▶ _RECORDED DATA_:
^^^^^^^^^^^^^^^^
* L-Fucono-1,5-lactone <=> L-Fuconate. L-Fucono-1,5-lactone + H2O <=> L-Fuconate (R10689, EC 3.1.1.120). Catalysed by L-fucono-1,5-lactonase: LLH06_18105.
* 2,3,5-Trichlorodienelactone <=> 2,3,5-Trichloromaleylacetate. 2,3,5-Trichlorodienelactone + H2O <=> 2,3,5-Trichloromaleylacetate (R09136, EC 3.1.1.45). Catalysed by carboxymethylenebutenolidase: LLH06_03885.
* 3-Chloro-2-methyldienelactone <=> 3-Chloro-2-methylmaleylacetate. 3-Chloro-2-methyldienelactone + H2O <=> 3-Chloro-2-methylmaleylacetate (R09220, EC 3.1.1.45). Catalysed by carboxymethylenebutenolidase: LLH06_03885.
* 2-Chloro-5-methyl-cis-dienelactone <=> 2-Chloro-5-methylmaleylacetate. 2-Chloro-5-methyl-cis-dienelactone + H2O <=> 2-Chloro-5-methylmaleylacetate (R09222, EC 3.1.1.45). Catalysed by carboxymethylenebutenolidase: LLH06_03885.

## Other genes on the map
* kduI (LLH06_00195): 5-dehydro-4-deoxy-D-glucuronate isomerase [K01815; EC 5.3.1.17]
* LLH06_13875: 2Fe-2S iron-sulfur cluster-binding protein [K04755]
* LLH06_14310: LLM class flavin-dependent oxidoreductase [K17228; EC 1.14.14.35]
* LLH06_07070: cupin domain-containing protein [K26933; EC 4.2.99.25]

## Modules complete in this genome
* Pentose phosphate pathway, non-oxidative phase, fructose-6P => ribose-5P (M00007)
* Galacturonate degradation, bacteria, galacturonate => pyruvate + glyceraldehyde-3P (M00631)
* Phosphate acetyltransferase-acetate kinase pathway, acetyl-CoA => acetate (M00579)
^^^^^^^^^^^^^^^^
▶ _REQUIRED WORK_: The expected output is the run of lines from the one that includes "[K17228; EC 1.14.14.35]" through the end of the listing above, exactly as they stand.

▶ _ANSWER AREA_:
* LLH06_14310: LLM class flavin-dependent oxidoreductase [K17228; EC 1.14.14.35]
* LLH06_07070: cupin domain-containing protein [K26933; EC 4.2.99.25]

## Modules complete in this genome
* Pentose phosphate pathway, non-oxidative phase, fructose-6P => ribose-5P (M00007)
* Galacturonate degradation, bacteria, galacturonate => pyruvate + glyceraldehyde-3P (M00631)
* Phosphate acetyltransferase-acetate kinase pathway, acetyl-CoA => acetate (M00579)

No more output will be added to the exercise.